By Leo Byrne, Contributing Reporter
RIO DE JANEIRO, BRAZIL – An attack on two UPP (Police Pacification Unit) officers last Friday in the Morro São João favela of Engenho Novo is the latest in a recent spate of violence directed at Rio’s pacification forces. The attack took place at around midnight on March 27th in Rio’s Zona Norte (North Zone) and was reportedly orchestrated by drug traffickers.
The military police (PM) have not yet released any information as to the condition of the injured officers who were taken to hospital after the incident.
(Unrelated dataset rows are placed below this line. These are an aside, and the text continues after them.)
Pathway: Biotin metabolism - Collinsella aerofaciens
KEGG pathway caer00780
Organism: Collinsella aerofaciens (Prokaryotes > Bacteria > Actinomycetota > Collinsella)
Class: Metabolism > Metabolism of cofactors and vitamins

Pimeloyl-ACP biosynthesis, BioC-BioH pathway, malonyl-ACP => pimeloyl-ACP (module M00572, partly present)
1. Malonyl-[acyl-carrier protein] => Malonyl-[acp] methyl ester. Reaction R09543. No gene of this genome is placed on this step.
2. Malonyl-[acp] methyl ester => 3-Ketoglutaryl-[acp] methyl ester. Malonyl-[acp] methyl ester + Malonyl-[acyl-carrier protein] <=> 3-Ketoglutaryl-[acp] methyl ester + CO2 + Acyl-carrier protein (R10115, EC 2.3.1.179). Catalysed by 3-oxoacyl-[acyl-carrier-protein] synthase II: fabF (CSV91_05260).
3. 3-Ketoglutaryl-[acp] methyl ester => 3-Hydroxyglutaryl-[acp] methyl ester. 3-Ketoglutaryl-[acp] methyl ester + NADPH + H+ <=> 3-Hydroxyglutaryl-[acp] methyl ester + NADP+ (R10116, EC 1.1.1.100). Catalysed by 3-oxoacyl-[acyl-carrier protein] reductase: fabG (CSV91_05265), CSV91_00265.
4. 3-Hydroxyglutaryl-[acp] methyl ester => Enoylglutaryl-[acp] methyl ester. 3-Hydroxyglutaryl-[acp] methyl ester <=> Enoylglutaryl-[acp] methyl ester + H2O (R10117, EC 4.2.1.59). Catalysed by 3-hydroxyacyl-[acyl-carrier-protein] dehydratase: CSV91_05250.
5. Enoylglutaryl-[acp] methyl ester => Glutaryl-[acp] methyl ester. Reaction R10118. No gene of this genome is placed on this step.
6. Glutaryl-[acp] methyl ester => 3-Ketopimeloyl-[acp] methyl ester. Glutaryl-[acp] methyl ester + Malonyl-[acyl-carrier protein] <=> 3-Ketopimeloyl-[acp] methyl ester + CO2 + Acyl-carrier protein (R10119, EC 2.3.1.179). Catalysed by 3-oxoacyl-[acyl-carrier-protein] synthase II: fabF.
7. 3-Ketopimeloyl-[acp] methyl ester => 3-Hydroxypimeloyl-[acp] methyl ester. 3-Ketopimeloyl-[acp] methyl ester + NADPH + H+ <=> 3-Hydroxypimeloyl-[acp] methyl ester + NADP+ (R10120, EC 1.1.1.100). Catalysed by 3-oxoacyl-[acyl-carrier protein] reductase: fabG, CSV91_00265.
8. 3-Hydroxypimeloyl-[acp] methyl ester => Enoylpimeloyl-[acp] methyl ester. 3-Hydroxypimeloyl-[acp] methyl ester <=> Enoylpimeloyl-[acp] methyl ester + H2O (R10121, EC 4.2.1.59). Catalysed by 3-hydroxyacyl-[acyl-carrier-protein] dehydratase: CSV91_05250.
9. Enoylpimeloyl-[acp] methyl ester => Pimeloyl-[acyl-carrier protein] methyl ester. Reaction R10122. No gene of this genome is placed on this step.
10. Pimeloyl-[acyl-carrier protein] methyl ester => Pimeloyl-[acyl-carrier protein]. Reaction R09725. No gene of this genome is placed on this step.

Further reactions
* Biotin => Biotinyl-5'-AMP. ATP + Biotin <=> Diphosphate + Biotinyl-5'-AMP (R01074, EC 6.3.4.15). Catalysed by BirA family transcriptional regulator, biotin operon repressor / biotin---[acetyl-CoA-carboxylase] ligase: CSV91_05290, CSV91_07980.
* Biotinyl-5'-AMP => Holo-[carboxylase]. Biotinyl-5'-AMP + Apo-[carboxylase] <=> AMP + Holo-[carboxylase] (R05145, EC 6.3.4.15). Catalysed by BirA family transcriptional regulator, biotin operon repressor / biotin---[acetyl-CoA-carboxylase] ligase: CSV91_05290, CSV91_07980.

The UPP has a strong presence in the area with 208 officers stationed there since January 2011. They have 7,000 residents under their jurisdiction in the three neighborhoods of Morro São João, Quieto and Matriz.
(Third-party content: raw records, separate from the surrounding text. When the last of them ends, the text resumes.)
EMBL GEMs Porphyrobacter cryptus DSM 12079: Alternate Carbon Metabolism
Organism: Porphyrobacter cryptus DSM 12079
57 reactions and 38 genes.
The model file names no subsystems; reactions are grouped by the subsystem or pathway that their identifiers have in BiGG, VMH, KEGG or MetaCyc.

reaction | equation | compartment | EC | gene rule | PMID
2-dehydro-D-gluconate reductase (NADH) | H+ + NADH + 2-Dehydro-D-gluconate => D-Gluconate + NAD+ | cytosol | - | WP_036857063.1 | -
5-dehydro-D-gluconate reductase | 5-Dehydro-D-gluconate + H+ + NADPH <=> D-Gluconate + NADP+ | cytosol | 1.1.1.69 | WP_027444155.1 | -
2-dehydro-D-gluconate reductase (NADPH) | H+ + NADPH + 2-Dehydro-D-gluconate => D-Gluconate + NADP+ | cytosol | 1.1.1.215 | WP_036857063.1 | -
Acetate-CoA ligase (ADP-forming) | ATP + CoA + Propionate (n-C3:0) => ADP + Phosphate + Propanoyl-CoA | cytosol | 6.2.1.13 | WP_027444266.1 or WP_084625075.1 | -
Pyruvate synthase | 2-Oxobutanoate + CoA + Ferredoxin (oxidized form 4:2) <=> CO2 + H+ + Propanoyl-CoA + Ferredoxin (reduced form 4:2) | cytosol | - | - | -
Butyraldehyde:ferredoxin oxidoreductase | Butanal + H2O + Ferredoxin (oxidized form 4:2) <=> Butyrate (n-C4:0) + 3 H+ + Ferredoxin (reduced form 4:2) | cytosol | - | - | -
4-methyl-2-oxopentaoate dehydrogenase (ferredoxin) | 4-Methyl-2-oxopentanoate + CoA + Ferredoxin (oxidized form 4:2) <=> CO2 + H+ + Isovaleryl-CoA + Ferredoxin (reduced form 4:2) | cytosol | - | - | -
N-acetylmuramate 6-phosphate hydrolase | N-acetylmuramate 6-phosphate + H2O => N-Acetyl-D-glucosamine 6-phosphate + D-Lactate | cytosol | 4.2.1.126 | - | -
Alcohol dehydrogenase (glycerol) | D-Glyceraldehyde + H+ + NADH <=> Glycerol + NAD+ | cytosol | 1.1.1.72 | WP_027442531.1 | -
Glycerol kinase | ATP + Glycerol => ADP + Glycerol 3-phosphate + H+ | cytosol | 2.7.1.30 | WP_027443985.1 | -
Glycerol-3-phosphate dehydrogenase (NADP) | Glycerol 3-phosphate + NADP+ <=> Dihydroxyacetone phosphate + H+ + NADPH | cytosol | 1.1.1.94 | WP_027443609.1 | -
Alkaline phosphatase | Dihydroxyacetone phosphate + H2O => Dihydroxyacetone + Phosphate | cytosol | 3.1.3.2 | WP_027443464.1 | -
Aldehyde dehydrogenase (phenylacetaldehyde, NAD) | H2O + NAD+ + Phenylacetaldehyde <=> 2 H+ + NADH + Phenylacetic acid | cytosol | 1.2.1.5 | WP_027442358.1 | -
Aldehyde dehydrogenase (butanal, NAD) | Butanal + H2O + NAD+ => Butyrate (n-C4:0) + 2 H+ + NADH | cytosol | - | WP_027442358.1 | -
Allantoate amidohydrolase | Allantoate + 2 H+ + 2 H2O => CO2 + 2 Ammonium + (-)-Ureidoglycolate | cytosol | 3.5.3.9 | - | -
L-fucose isomerase | D Arabinose <=> D-Ribulose | cytosol | 5.3.1.3 | WP_036857352.1 | -
L-arabinose isomerase | L-Arabinose <=> L-Ribulose | cytosol | 5.3.1.4 | - | -
L-ribulokinase (L-ribulose) | ATP + L-Ribulose => ADP + H+ + L-Ribulose 5-phosphate | cytosol | 2.7.1.16 | - | -
L-ribulose-phosphate 4-epimerase | L-Ribulose 5-phosphate <=> D-Xylulose 5-phosphate | cytosol | 5.1.3.4 | WP_027443972.1 | -
3,5-cyclic-nucleotide phosphodiesterase | H2O + Cyclic diguanosine monophosphate => H+ + 5-Phosphoguanylyl(3->5)guanosine | cytosol | - | WP_027442028.1 or WP_027442311.1 or WP_027442828.1 or WP_051220882.1 | -
Formyl-CoA Transferase | Formyl-CoA + Oxalate <=> Formate + Oxalyl-CoA | cytosol | 2.8.3.16 | WP_027442600.1 | -
4-hydroxy-2-oxopentanoate aldolase | 4-Hydroxy-2-oxopentanoate => Acetaldehyde + Pyruvate | cytosol | 4.1.3.39 | - | -
Aldehyde dehydrogenase (acetaldehyde, NAD) | Acetaldehyde + H2O + NAD+ => Acetate + 2 H+ + NADH | cytosol | 1.2.1.5 | WP_027442358.1 or WP_036857987.1 | -
Hydroxypyruvate reductase (NADH) | H+ + Hydroxypyruvate + NADH => (R)-Glycerate + NAD+ | cytosol | 1.1.1.81 | WP_027442858.1 or WP_036857063.1 | -
Hydroxypyruvate reductase (NADPH) | H+ + Hydroxypyruvate + NADPH => (R)-Glycerate + NADP+ | cytosol | 1.1.1.81 | WP_036857063.1 | -
B-galactosidase | H2O + Lactose => D-Galactose + D-Glucose | cytosol | 3.2.1.23 | WP_027443017.1 | -
Galactokinase | ATP + D-Galactose <=> ADP + Alpha-D-Galactose 1-phosphate + H+ | cytosol | 2.7.1.6 | - | -
UDPglucose--hexose-1-phosphate uridylyltransferase | Alpha-D-Galactose 1-phosphate + UDPglucose <=> D-Glucose 1-phosphate + UDPgalactose | cytosol | 2.7.7.12 | - | -
Phosphoglucomutase | D-Glucose 1-phosphate <=> D-Glucose 6-phosphate | cytosol | 5.4.2.5 | WP_084625191.1 | -
UDPglucose 4-epimerase | UDPglucose <=> UDPgalactose | cytosol | 5.1.3.2 | WP_027442875.1 or WP_027443548.1 or WP_027443936.1 | -
B-galactosidase | H2O + Lactose => D-Galactose + D-Glucose | periplasm | 3.2.1.23 | WP_027443017.1 or WP_051221270.1 | -
Lactaldehyde dehydrogenase | H2O + L-Lactaldehyde + NAD+ => 2 H+ + L-Lactate + NADH | cytosol | 1.2.1.22 | WP_027442358.1 or WP_027442531.1 | -
2-methylcitrate dehydratase | 2-Methylcitrate => Cis-2-Methylaconitate + H2O | cytosol | 4.2.1.79 | - | -
2-methylisocitrate dehydratase | Cis-2-Methylaconitate + H2O <=> Methylisocitrate | cytosol | 4.2.1.99 | WP_027443665.1 | -
Methylmalonyl-CoA mutase | Succinyl-CoA => (S)-Methylmalonyl-CoA | cytosol | - | WP_027442350.1 | -
Methylmalonyl-CoA decarboxylase | H+ + (S)-Methylmalonyl-CoA => CO2 + Propanoyl-CoA | cytosol | 4.1.1.9 | - | -
Methylmalonyl-CoA epimerase | (R)-Methylmalonyl-CoA <=> (S)-Methylmalonyl-CoA | cytosol | 5.1.99.1 | WP_027442352.1 or WP_027443512.1 | -
Methylmalonyl-CoA mutase | Succinyl-CoA => (R)-Methylmalonyl-CoA | cytosol | 5.4.99.2 | WP_027442350.1 | -
Maltose trehalose isomerase | Trehalose <=> Maltose | cytosol | 5.4.99.16 | WP_027444083.1 | -
Amylomaltase (maltotriose) | Maltose + Maltotriose => D-Glucose + Maltotetraose | cytosol | 2.4.1.25 | WP_027443090.1 | -
Amylomaltase (maltotetraose) | Maltose + Maltotetraose => D-Glucose + Maltopentaose | cytosol | 2.4.1.25 | WP_027443090.1 | -
Amylomaltase (maltopentaose) | Maltose + Maltopentaose => D-Glucose + Maltohexaose | cytosol | 2.4.1.25 | WP_027443090.1 | -
Amylomaltase (maltohexaose) | Maltose + Maltohexaose => D-Glucose + Maltoheptaose | cytosol | 2.4.1.25 | WP_027443090.1 | -
Maltodextrin glucosidase (maltoheptaose) | H2O + Maltoheptaose => D-Glucose + Maltohexaose | cytosol | 3.2.1.20 | WP_036857982.1 | -
Maltodextrin glucosidase (maltohexaose) | H2O + Maltohexaose => D-Glucose + Maltopentaose | cytosol | 3.2.1.20 | WP_036857982.1 | -
Maltodextrin glucosidase (maltopentaose) | H2O + Maltopentaose => D-Glucose + Maltotetraose | cytosol | 3.2.1.74 | WP_036857982.1 | -
Maltodextrin glucosidase (maltotetraose) | H2O + Maltotetraose => D-Glucose + Maltotriose | cytosol | - | WP_036857982.1 | -
Maltodextrin glucosidase (maltotriose) | H2O + Maltotriose => D-Glucose + Maltose | cytosol | 3.2.1.20 | WP_036857982.1 | -
Phosphoglycolate phosphatase | 2-Phosphoglycolate + H2O => Glycolate + Phosphate | cytosol | 3.1.3.18 | WP_027442945.1 or WP_027444055.1 or WP_084625191.1 | -
Phosphomannomutase | D-Mannose 1-phosphate <=> D-Mannose 6-phosphate | cytosol | 5.4.2.8 | WP_027442477.1 | -
Mannose-6-phosphate isomerase | D-Mannose 6-phosphate <=> D-Fructose 6-phosphate | cytosol | 5.3.1.8 | WP_051220914.1 | -
Phosphopentomutase | Alpha-D-Ribose 1-phosphate <=> Alpha-D-Ribose 5-phosphate | cytosol | 5.4.2, 5.4.2.2, 5.4.2.7 | WP_027443085.1 | -
Sucrose hydrolyzing enzyme | H2O + Sucrose => D-Fructose + D-Glucose | cytosol | 3.2.1.48 | WP_036857982.1 | -
Hexokinase (D-fructose:ATP) | ATP + D-Fructose => ADP + D-Fructose 6-phosphate + H+ | cytosol | 2.7.1.4 | WP_027443365.1 or WP_027444300.1 | -
Trehalose-6-phosphate hydrolase | H2O + Alpha,alpha'-Trehalose 6-phosphate => D-Glucose 6-phosphate + D-Glucose | cytosol | 3.2.1.93 | WP_036857982.1 | -
Xylose isomerase | D-Xylose <=> D-Xylulose | cytosol | 5.3.1.5 | - | -
Xylulokinase | ATP + D-Xylulose => ADP + H+ + D-Xylulose 5-phosphate | cytosol | 2.7.1.17 | - | -

Genes: WP_036857063.1, WP_027444155.1, WP_027444266.1, WP_084625075.1, WP_027442531.1, WP_027442358.1, WP_036857987.1, WP_027443464.1, WP_027443090.1, WP_036857352.1, WP_027442028.1, WP_027442311.1, WP_027442828.1, WP_051220882.1, WP_027442600.1, WP_027443609.1, WP_027443985.1, WP_027443365.1, WP_027444300.1, WP_027442858.1, WP_027443017.1, WP_051221270.1, WP_051220914.1, WP_027443665.1, WP_036857982.1, WP_027442352.1, WP_027443512.1, WP_027442350.1, WP_027444083.1, WP_027442945.1, WP_027444055.1, WP_084625191.1, WP_027442477.1, WP_027443085.1, WP_027443972.1, WP_027442875.1, WP_027443548.1, WP_027443936.1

There were also two confrontations last week in Rio’s once notorious Complexo do Alemão favela. The first was an intense shootout between patrolling UPP officers and drug traffickers, which brought back memories of the pre-pacification days for local residents.
“When I came here there [were] shootouts, but it was not like that. This was worse,” a resident who did not wish to be named told O Globo. Miraculously, no one was hurt in the exchange, which left the area riddled with bullet holes.
The second incident took place on Saturday after a man reportedly attempted to grab the gun off a patrolling officer. While reports differ, the man was shot in the hand during the confusion and subsequently taken to hospital.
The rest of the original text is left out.